Esa mañana salí entusiasmado de mi casa, aunque la lluvia acechaba, Maracaibo brillaba. Era 20 de octubre de 2020, el annus horribilis de la humanidad. Me dirigía a una reunión política del partido donde milito, la reunión de todos los martes. Allá, una buena conversación con los compañeros, intercambio de opiniones, risas y despedidas. Era la hora de marcharme y una tenue llovizna cayó con tranquilidad y yo iba bajo su manto de agua, pero nunca imaginé que después de esto me diagnosticarían con COVID-19 el viernes 23 de octubre.
Y es que fue la lluvia la que reveló los síntomas. Según mis médicos, era un caso de esos asintomáticos, pero el choque de agua me procuró una alergia que en tres días se convirtió en dolor de cabeza, cansancio, tos seca y luego una evidente infección pulmonar descrita como neumonía. Dos semanas y media de aislamiento en mi casa, cumpliendo con el tratamiento recetado por los médicos y con el cuidado especial de mi madre. Con el virus pude descubrir que es una montaña rusa: un día estás bien, arriba, pero al siguiente te baja de golpe y te deja en el suelo, sin ánimos ni entusiasmo de nada. Pero paulatinamente me fui recuperando, feliz y ansioso de poder salir a la calle, sumarme otra vez al activismo político, poder visitar a mis seres queridos o sentarme una tarde en el frente de la casa de mis vecinos y conversar un rato, pero no fue como lo imaginé, y no por mí, sino porque la siguiente en completar la ecuación de contagio fue mi madre.

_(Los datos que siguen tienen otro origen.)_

A KEGG organism pathway
Organism: Pontibacillus sp. HMF3514 (Prokaryotes > Bacteria > Bacilli > Pontibacillus)

Reaction sequence 1:
(1) UMP <=> UDP. ATP + UMP <=> ADP + UDP (R00158, EC 2.7.4.22). Catalysed by uridylate kinase: GS400_09330.
(2) UDP <=> UTP. ATP + UDP <=> ADP + UTP (R00156, EC 2.7.4.6). Catalysed by nucleoside-diphosphate kinase: GS400_10965.
(3) UTP => CTP. ATP + UTP + Ammonia <=> ADP + Orthophosphate + CTP (R00571, EC 6.3.4.2). Catalysed by CTP synthase: GS400_18305. Alternatively: ATP + UTP + L-Glutamine + H2O <=> ADP + Orthophosphate + CTP + L-Glutamate (R00573, EC 6.3.4.2). Catalysed by CTP synthase: GS400_18305.
(4) CTP <=> CDP. ATP + CDP <=> ADP + CTP (R00570, EC 2.7.4.6). Catalysed by nucleoside-diphosphate kinase: GS400_10965.

Reaction sequence 2:
(1) ADP => dADP. dADP + Thioredoxin disulfide + H2O <=> Thioredoxin + ADP (R02017, EC 1.17.4.1). Catalysed by ribonucleoside-diphosphate reductase alpha chain: GS400_01825, GS400_13250; ribonucleoside-diphosphate reductase beta chain: GS400_01820.
(2) dADP => dATP. ATP + dADP <=> ADP + dATP (R01137, EC 2.7.4.6). Catalysed by nucleoside-diphosphate kinase: GS400_10965.
(3) New starting compound: GDP => dGDP. dGDP + Thioredoxin disulfide + H2O <=> GDP + Thioredoxin (R02019, EC 1.17.4.1). Catalysed by ribonucleoside-diphosphate reductase alpha chain: GS400_01825, GS400_13250; ribonucleoside-diphosphate reductase beta chain: GS400_01820.
(4) dGDP => dGTP. ATP + dGDP <=> ADP + dGTP (R01857, EC 2.7.4.6). Catalysed by nucleoside-diphosphate kinase: GS400_10965.
(5) New starting compound: CDP => dCDP. dCDP + Thioredoxin disulfide + H2O <=> Thioredoxin + CDP (R02024, EC 1.17.4.1). Catalysed by ribonucleoside-diphosphate reductase alpha chain: GS400_01825, GS400_13250; ribonucleoside-diphosphate reductase beta chain: GS400_01820.
(6) dCDP <=> dCTP. ATP + dCDP <=> ADP + dCTP (R02326, EC 2.7.4.6). Catalysed by nucleoside-diphosphate kinase: GS400_10965.
(7) New starting compound: UDP => dUDP. dUDP + Thioredoxin disulfide + H2O <=> Thioredoxin + UDP (R02018, EC 1.17.4.1). Catalysed by ribonucleoside-diphosphate reductase alpha chain: GS400_01825, GS400_13250; ribonucleoside-diphosphate reductase beta chain: GS400_01820.
(8) dUDP <=> dUTP. ATP + dUDP <=> ADP + dUTP (R02331, EC 2.7.4.6). Catalysed by nucleoside-diphosphate kinase: GS400_10965.

Reaction sequence 3:
(1) L-Glutamine => Carbamoyl phosphate. 2 ATP + L-Glutamine + HCO3- + H2O <=> 2 ADP + Orthophosphate + L-Glutamate + Carbamoyl phosphate (R00575, EC 6.3.5.5). Catalysed by carbamoyl-phosphate synthase large subunit: carB (GS400_08840), carB (GS400_10130); carbamoyl-phosphate synthase small subunit: carA (GS400_08835), GS400_10135.
(2) Carbamoyl phosphate => N-Carbamoyl-L-aspartate. Carbamoyl phosphate + L-Aspartate <=> Orthophosphate + N-Carbamoyl-L-aspartate (R01397, EC 2.1.3.2). Catalysed by aspartate carbamoyltransferase catalytic subunit: GS400_08825.
(3) N-Carbamoyl-L-aspartate <=> (S)-Dihydroorotate. (S)-Dihydroorotate + H2O <=> N-Carbamoyl-L-aspartate (R01993, EC 3.5.2.3). Catalysed by dihydroorotase: GS400_08830.
(4) (S)-Dihydroorotate <=> Orotate. (S)-Dihydroorotate + NAD+ <=> Orotate + H+ + NADH (R01869, EC 1.3.1.14). Catalysed by dihydroorotate dehydrogenase electron transfer subunit: GS400_08845; dihydroorotate dehydrogenase (NAD+) catalytic subunit: GS400_08850.
(5) Orotate + 5-Phospho-alpha-D-ribose 1-diphosphate <=> Orotidine 5'-phosphate. Orotidine 5'-phosphate + Diphosphate <=> Orotate + 5-Phospho-alpha-D-ribose 1-diphosphate (R01870, EC 2.4.2.10). Catalysed by orotate phosphoribosyltransferase: GS400_08860.
(6) Orotidine 5'-phosphate => UMP. Orotidine 5'-phosphate <=> UMP + CO2 (R00965, EC 4.1.1.23). Catalysed by orotidine-5'-phosphate decarboxylase: pyrF (GS400_08855).

Reaction sequence 4:
(1) UDP => dUDP. Reaction R02018 (GS400_01825, GS400_13250, GS400_01820), as in step 7 of reaction sequence 2.
(2) dUDP <=> dUTP. Reaction R02331 (GS400_10965), as in step 8 of reaction sequence 2.
(3) dUTP => dUMP. Reaction R02100. No gene of this genome is placed on this step.
(4) dUMP => dTMP. dUMP + 5,10-Methylenetetrahydrofolate <=> Dihydrofolate + dTMP (R02101, EC 2.1.1.45). Catalysed by thymidylate synthase: GS400_10615.
(5) dTMP => dTDP. ATP + dTMP <=> ADP + dTDP (R02094, EC 2.7.4.9). Catalysed by dTMP kinase: GS400_00255.
(6) dTDP <=> dTTP. ATP + dTDP <=> ADP + dTTP (R02093, EC 2.7.4.6). Catalysed by nucleoside-diphosphate kinase: GS400_10965.

Further reactions:
* Uracil => UMP. UMP + Diphosphate <=> Uracil + 5-Phospho-alpha-D-ribose 1-diphosphate (R00966, EC 2.4.2.9). Catalysed by uracil phosphoribosyltransferase: GS400_18065; pyrimidine operon attenuation protein / uracil phosphoribosyltransferase: pyrR (GS400_08815).
* UMP => Uridine. UMP + H2O <=> Uridine + Orthophosphate (R00963, EC 3.1.3.5). Catalysed by 5'-nucleotidase: GS400_05415; 5'-nucleotidase / UDP-sugar diphosphatase: GS400_18575.
* Uridine => UMP. ATP + Uridine <=> ADP + UMP (R00964, EC 2.7.1.48). Catalysed by uridine kinase: GS400_01990, GS400_12250, GS400_14075, GS400_19290.
* Uracil <=> Pseudouridine 5'-phosphate. Uracil + D-Ribose 5-phosphate <=> Pseudouridine 5'-phosphate + H2O (R01055, EC 4.2.1.70). Catalysed by pseudouridylate synthase: GS400_03150.
* Uridine => UMP. UTP + Uridine <=> UDP + UMP (R00967). Catalysed by uridine kinase: GS400_01990, GS400_12250, GS400_14075, GS400_19290.
* Uridine => UMP. GTP + Uridine <=> GDP + UMP (R00968, EC 2.7.1.48). Catalysed by uridine kinase: GS400_01990, GS400_12250, GS400_14075, GS400_19290.
* Uridine => UMP. ITP + Uridine <=> IDP + UMP (R00970). Catalysed by uridine kinase: GS400_01990, GS400_12250, GS400_14075, GS400_19290.
* Uridine <=> Uracil. Uridine + Orthophosphate <=> Uracil + alpha-D-Ribose 1-phosphate (R01876, EC 2.4.2.2). Catalysed by pyrimidine-nucleoside phosphorylase: GS400_11350.
* Uridine => UMP. dGTP + Uridine <=> dGDP + UMP (R01880). Catalysed by uridine kinase: GS400_01990, GS400_12250, GS400_14075, GS400_19290.
* Uridine => UMP. dTTP + Uridine <=> dTDP + UMP (R02097). Catalysed by uridine kinase: GS400_01990, GS400_12250, GS400_14075, GS400_19290.
* Uridine => UMP. dCTP + Uridine <=> dCDP + UMP (R02327). Catalysed by uridine kinase: GS400_01990, GS400_12250, GS400_14075, GS400_19290.
* Uridine => UMP. dUTP + Uridine <=> dUDP + UMP (R02332). Catalysed by uridine kinase: GS400_01990, GS400_12250, GS400_14075, GS400_19290.
* dUMP => dUDP. ATP + dUMP <=> ADP + dUDP (R02098, EC 2.7.4.9). Catalysed by dTMP kinase: GS400_00255.
* dUMP => Deoxyuridine. dUMP + H2O <=> Deoxyuridine + Orthophosphate (R02102, EC 3.1.3.5). Catalysed by 5'-nucleotidase: GS400_05415; 5'-nucleotidase / UDP-sugar diphosphatase: GS400_18575.
* Deoxyuridine => dUMP. ATP + Deoxyuridine <=> ADP + dUMP (R02099, EC 2.7.1.21). Catalysed by thymidine kinase: GS400_18260.
* Deoxyuridine <=> Uracil. Deoxyuridine + Orthophosphate <=> Uracil + 2-Deoxy-D-ribose 1-phosphate (R02484, EC 2.4.2.2). Catalysed by pyrimidine-nucleoside phosphorylase: GS400_11350.
* dTMP => Thymidine. dTMP + H2O <=> Thymidine + Orthophosphate (R01569, EC 3.1.3.5). Catalysed by 5'-nucleotidase: GS400_05415; 5'-nucleotidase / UDP-sugar diphosphatase: GS400_18575.
* Thymidine => dTMP. ATP + Thymidine <=> ADP + dTMP (R01567, EC 2.7.1.21). Catalysed by thymidine kinase: GS400_18260.
* Thymidine <=> Thymine + 2-Deoxy-D-ribose 1-phosphate. Thymidine + Orthophosphate <=> Thymine + 2-Deoxy-D-ribose 1-phosphate (R01570, EC 2.4.2.2). Catalysed by pyrimidine-nucleoside phosphorylase: GS400_11350.
* dTTP => dTMP. dTTP + H2O <=> dTMP + Diphosphate (R11323, EC 3.6.1.-). Catalysed by nucleoside triphosphate pyrophosphatase: GS400_14410.
* UTP => UMP. UTP + H2O <=> UMP + Diphosphate (R00662, EC 3.6.1.-). Catalysed by nucleoside triphosphate pyrophosphatase: GS400_14410.
* CTP => CMP. CTP + H2O <=> CMP + Diphosphate (R00515, EC 3.6.1.-). Catalysed by nucleoside triphosphate pyrophosphatase: GS400_14410.
* Cytosine <=> Cytidine. Cytidine + Orthophosphate <=> Cytosine + alpha-D-Ribose 1-phosphate (R02296, EC 2.4.2.2). Catalysed by pyrimidine-nucleoside phosphorylase: GS400_11350.
* Cytidine => CMP. ATP + Cytidine <=> ADP + CMP (R00513, EC 2.7.1.48). Catalysed by uridine kinase: GS400_01990, GS400_12250, GS400_14075, GS400_19290.
* CMP => Cytidine. CMP + H2O <=> Cytidine + Orthophosphate (R00511, EC 3.1.3.5). Catalysed by 5'-nucleotidase: GS400_05415; 5'-nucleotidase / UDP-sugar diphosphatase: GS400_18575.
* Cytidine => CMP. UTP + Cytidine <=> UDP + CMP (R00516). Catalysed by uridine kinase: GS400_01990, GS400_12250, GS400_14075, GS400_19290.
* CMP <=> CDP. ATP + CMP <=> ADP + CDP (R00512, EC 2.7.4.25). Catalysed by CMP/dCMP kinase: GS400_11050.
* dCMP => dUMP. dCMP + H2O <=> dUMP + Ammonia (R01663, EC 3.5.4.12). Catalysed by dCMP deaminase: GS400_13940.
* dCMP => Deoxycytidine. dCMP + H2O <=> Deoxycytidine + Orthophosphate (R01664, EC 3.1.3.5). Catalysed by 5'-nucleotidase: GS400_05415; 5'-nucleotidase / UDP-sugar diphosphatase: GS400_18575.
* Deoxycytidine => dCMP. ATP + Deoxycytidine <=> ADP + dCMP (R01666, EC 2.7.1.74). Catalysed by deoxyadenosine/deoxycytidine kinase: GS400_00095.
* dCMP <=> dCDP. ATP + dCMP <=> ADP + dCDP (R01665, EC 2.7.4.25). Catalysed by CMP/dCMP kinase: GS400_11050.
* 2'-Deoxy-5-hydroxymethylcytidine-5'-diphosphate => 2'-Deoxy-5-hydroxymethylcytidine-5'-triphosphate. 2'-Deoxy-5-hydroxymethylcytidine-5'-diphosphate + ATP <=> 2'-Deoxy-5-hydroxymethylcytidine-5'-triphosphate + ADP (R00139, EC 2.7.4.6). Catalysed by nucleoside-diphosphate kinase: GS400_10965.
* Deoxycytidine => Deoxyuridine. Deoxycytidine + H2O <=> Deoxyuridine + Ammonia (R02485, EC 3.5.4.5). Catalysed by cytidine deaminase: GS400_10740.
* Cytidine => CMP. GTP + Cytidine <=> GDP + CMP (R00517, EC 2.7.1.48). Catalysed by uridine kinase: GS400_01990, GS400_12250, GS400_14075, GS400_19290.
* Cytidine => CMP. dATP + Cytidine <=> dADP + CMP (R01548). Catalysed by uridine kinase: GS400_01990, GS400_12250, GS400_14075, GS400_19290.
* Cytidine => Uridine. Cytidine + H2O <=> Uridine + Ammonia (R01878, EC 3.5.4.5). Catalysed by cytidine deaminase: GS400_10740.
* Cytidine => CMP. dGTP + Cytidine <=> dGDP + CMP (R02091). Catalysed by uridine kinase: GS400_01990, GS400_12250, GS400_14075, GS400_19290.
* Cytidine => CMP. dCTP + Cytidine <=> dCDP + CMP (R02371). Catalysed by uridine kinase: GS400_01990, GS400_12250, GS400_14075, GS400_19290.
* Cytidine => CMP. dUTP + Cytidine <=> dUDP + CMP (R02372). Catalysed by uridine kinase: GS400_01990, GS400_12250, GS400_14075, GS400_19290.
* 2',3'-Cyclic UMP => 3'-UMP. 2',3'-Cyclic UMP + H2O <=> 3'-UMP (R03538, EC 3.1.4.16). Catalysed by 2',3'-cyclic-nucleotide 2'-phosphodiesterase / 3'-nucleotidase: GS400_04280; 2',3'-cyclic-nucleotide 2'-phosphodiesterase: GS400_09565.
* 3'-UMP => Uridine. 3'-UMP + H2O <=> Uridine + Orthophosphate (R01877, EC 3.1.3.6). Catalysed by 2',3'-cyclic-nucleotide 2'-phosphodiesterase / 3'-nucleotidase: GS400_04280.
* 2',3'-Cyclic CMP => 3'-CMP. 2',3'-Cyclic CMP + H2O <=> 3'-CMP (R03929, EC 3.1.4.16). Catalysed by 2',3'-cyclic-nucleotide 2'-phosphodiesterase / 3'-nucleotidase: GS400_04280; 2',3'-cyclic-nucleotide 2'-phosphodiesterase: GS400_09565.
* 3'-CMP => Cytidine. 3'-CMP + H2O <=> Cytidine + Orthophosphate (R02370, EC 3.1.3.6). Catalysed by 2',3'-cyclic-nucleotide 2'-phosphodiesterase / 3'-nucleotidase: GS400_04280.

Other genes on the map:
* GS400_16015: bifunctional metallophosphatase/5'-nucleotidase

The pathway described above: Pyrimidine metabolism - Pontibacillus sp. HMF3514
KEGG pathway pof00240
Class: Metabolism > Nucleotide metabolism

Modules complete in this genome:
* Pyrimidine ribonucleotide biosynthesis, UMP => UDP/UTP,CDP/CTP (M00052)
* Deoxyribonucleotide biosynthesis, ADP/GDP/CDP/UDP => dATP/dGTP/dCTP/dUTP (M00053)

Fue un golpe bajo porque después de estar recuperado, mi madre se sentía muy mal con los síntomas particulares del COVID-19. Ella fue la que me cuidó y vigiló los días que estuve convaleciente y a pesar de que yo utilizaba el tapabocas permanentemente, incluso en la habitación, y ella también se protegía tomando las medidas recomendadas de bioseguridad, nuestra cercanía bajo el mismo techo no colaboró lo suficiente para evitar su contagio. Sus síntomas eran un cansancio terrible, sumamente extraño en ella que es una mujer activa; tos, escalofríos y falta alarmante de apetito, pero lo peor estaba por llegar. Una noche le dije que intentara contener la respiración pero le fue casi que imposible. La tos la atacaba de inmediato y no podía sostenerse bien. El 5 de noviembre, tres días después que fuera diagnosticada con el virus, mi hermana Daniela la lleva a la clínica para una nueva evaluación médica, pero a partir de ese día comenzaron los de angustia y miedo.
Al momento de mi mamá ser evaluada por una doctora, esta recomendó inmediatamente colocarle oxígeno y ser hospitalizada, pero no ahí. La clínica no tiene hospitalización para pacientes por coronavirus, así que comenzó el proceso de traslado hacia el Hospital Universitario de Maracaibo (HUM), por antonomasia el submundo de los enfermos, el purgatorio, el centro de la agonía, el peaje al infierno, y con eso todo lo que implica contactar una ambulancia y cubrir los costos en Venezuela.
Mi mamá junto a mis tres hermanas, para entonces yo debía seguir de reposo, llegaron a la emergencia del HUM, un lugar tétrico, en ese espacio la atendieron, le suministraron medicamentos, le practicaron las pruebas correspondientes y al anochecer, después de ver diversos casos y el drama que eso acarrea, la asignaron a la cama 4 del piso 8. Todavía no habíamos tocado fondo. En la habitación estaba sola, sin compañía de otros pacientes, y con el beneficio de que podría gozar de la estancia de un familiar para ayudarla y supervisar. Por suerte mi hermana Daniela y Laura siempre estuvieron allí, mientras que mi hermana mayor, Evelyn, por ser paciente renal no podía exponerse al virus dado el riesgo que corre de contagiarse, pero eso no fue impedimento para que ese 5 de noviembre no se quedará de brazos cruzados. Llegó hasta el estacionamiento del hospital y desde allí fue un apoyo moral para nuestra madre.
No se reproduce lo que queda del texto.